Quero cuidar de mim, da minha saúde ou do meu bem estar, ou quero fazer o possível e o impossível para me adequar ao peso que os outros acham que devo ter? 
 
Na verdade, todos nós possuímos um peso de equilíbrio, que é uma faixa de peso (de até 5 a 10kg) na qual nosso corpo se mantém com facilidade e funciona adequadamente. Assim, quando comemos de forma flexível, livre e sem proibições, respeitando nossos sentidos físicos e emocionais (vou chegar nisso!), nosso corpo se manterá nesse peso de equilíbrio. É ainda interessante ressaltar que quando fazemos uma dieta restritiva e emagrecemos além do nosso peso de equilíbrio, nosso corpo entra num estado de alerta, por pensar que está passando fome ou sendo privado de alimento, e aciona aquele nosso instinto de sobrevivência que fará com que nosso organismo revide: metabolismo diminuído, maior armazenamento de gordura e desejos por comida, além de próprios fatores psicológicos, emocionais e sociais que fazem com que não aguentemos permanecer na dieta. Isso levará ao deslocamento do peso de equilíbrio, o chamado efeito sanfona: se você perdeu 2kg, agora ganhará o dobro. 

 
Mas, então, o que fazer?
Como vocês têm percebido, aquela velha história da balancinha (perda de peso = ingerir menos e gastar mais) não é necessariamente verdade. Por isso, venho trazer outras opções pra vocês:
 
“Abrace e ame seu corpo,
ele é a coisa mais maravilhosa
que você irá possuir”
Primeiro, temos que nos aceitar. Mesmo muito abaixo ou acima do peso, temos que nos amar, nos aceitar e nos valorizar, pois, só a partir disso, poderemos mudar. Criar um ódio ou uma briga contra nós mesmos só vai nos trazer culpa, tristeza e a sensação de fracasso. O primeiro passo é nos aceitarmos, vermos a beleza que há em nós e nos amar. Independente de peso. Independente de forma corporal. Isso não significa se conformar com a situação, como por exemplo, estar sem saúde. Isso significa se aceitar, se valorizar e se amar, e a partir disso, se permitir mudar.
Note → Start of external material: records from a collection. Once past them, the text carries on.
Gene lists read by software from the paper's tables and supplementary files (Rummagene). Names were converted to human gene symbols, whatever the organism studied; row order is not kept.

Genes (6): BIRC5 RRM2 BCL2L1 METAP2 HMGB2 SPHK1
Column: v1.xml-Table_I-Gene_name

Paper: PMC4402266
Paper: PMC12903644 (part 2 of 4)
Gene lists read by software from the paper's tables and supplementary files (Rummagene). Names were converted to human gene symbols, whatever the organism studied; row order is not kept.

Column: 12967_2025_7606_MOESM3_ESM.xlsx-Down_Regulated-Gene
Paper: PMC9426036
Gene lists read by software from the paper's tables and supplementary files (Rummagene). Names were converted to human gene symbols, whatever the organism studied; row order is not kept.

Column: 13073_2022_1084_MOESM1_ESM.xls-SuppTable2_mutationCalls-Unnamed_1
Caption: that were subjected to whole genome sequencing (WGS) as part of the Genomics England **1**  Additional file 1: Supplementary Tables 1-6
Genes (7): IDH2 CDK6 TP53 TERT COL2A1 IDH1 CDKN2A

Column: 13073_2022_1084_MOESM1_ESM.xls-SuppTable6_DMP_WT_IDH2_genes-Unnamed_14
Caption: that were subjected to whole genome sequencing (WGS) as part of the Genomics England **1**  Additional file 1: Supplementary Tables 1-6
Genes (199): TMEM200B ADGRA1 MACROD1 DPYD OLFM4 ITGAM SIPA1 SNTG1 MYO3A EBF3 CRLF1 MAP3K11 MAPK8IP1 CAVIN3 SLC2A9 DMRTA2 MCCC1 HNF4G RFX8 MAP2K3 MYO15B CLDN15 OLAH B3GNT6 GRIA1 RAP1GAP LRP5 ATXN7 APC2 GRB10 COL23A1 MRPL48 ITGB2 ASTN1 ARMC6 PSMD1 PRKAG3 NOTCH1 B3GALNT1 TEX36 GRID2 MARCKSL1 NLRC5 SORCS1 NALF1 PODXL NPM1 BICC1 UGT1A10 SCARA5 ANKRD34C UNC5B TMEM63A TIPE1 FZD2 CMKLR1 COMP HOXD11 HIC1 IQSEC1 TCERG1L KLF15 KRTAP11-1 OR11A1 IGSF21 OR1L3 SPATA16 CHL1 HS3ST4 DPP10 CALN1 FABP1 OR2B3 KLK9 CLIP2 TMTC2 KCNE3 CARD19 RAI1 RBFOX1 DUXA RARA CDH17 STEAP3 KLK12 LDAF1 DCTD TASOR2 CASP8 KCNIP3 TIAL1 ZBED8 PCDH8 RNF213 COX7B2 MPPED1 C5AR2 KLHL36 HEATR4 CDC42EP3 MYO1D KRTAP13-3 USP44 CDK11B MRC2 KRTAP13-1 FBRSL1 RAB11FIP4 KIF2B RASA3 FHIP2A SKI CORO1B LDLR PCNX2 RASSF1 ADGRL4 ZCCHC14 KCNC2 IDUA GGN TLE1 KCNQ4 FLNC WFDC11 AOX1 IAPP SDK1 SNTG2 CLDN17 AIMP1 PGK2 FAR2 KRTAP24-1 ZNF318 SPP2 USP29 STIM1 NDRG1 SMAD3 SUSD6 PTBP3 PLPPR4 CAVIN1 PLOD1 TENT5B ENTREP2 NR2F2 OPCML POU2AF2 VAX2 GRHL3 FOXK1 ABHD8 CNTFR CDH22 CHST3 SLC15A5 CASP14 IFI44L PRR18 COPS4 SYNGAP1 FAM43A HEYL KRTAP7-1 DCHS1 TMEM140 SLC16A12 PRKCB SPG7 GTPBP8 ELMO1 SLC1A2 NRP2 PACRG KRTAP20-4 PEG3 GNG12 IKZF5 PKIA WNT4 PRRX2 PTPRN2 C1orf52 ANO1 SENP5 LRRC15 OR2H1 ZFHX4 CENPE GRM1 CDH4 GABRA1 MATN3 LUZP2 AFF3 NAPRT MAP3K20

Segundo, devemos focar no nosso bem-estar e na nossa saúde! Precisamos ter em mente que o peso nunca deve ser um foco! Na verdade, o peso equilibrado deve ser uma consequência de nossas ações em prol da nossa saúde, do nosso bem estar e do nosso corpo.
 
Terceiro, proponho pra vocês uma ideia que vem crescendo pouco a pouco, retomando os sentidos naturais da alimentação e propondo uma vida sem restrições. Uma ideia que traz uma alimentação flexível, livre de proibições, consciente e que respeita seus sentidos físicos e psicológicos. Esta ideia é a alimentação intuitiva (intuitive eating)/alimentação consciente (mindful eating) (elas têm algumas diferenças técnicas, mas em geral nos levam pra mesma linha!). Linhas de pensamento que trazem:
 
- As pazes com a comida. Dê adeus a sua guerra contra ela. Admita a função importante que a comida tem pra você; perceba que não há alimentos bons e ruins e permita que sua alimentação seja variada e flexível.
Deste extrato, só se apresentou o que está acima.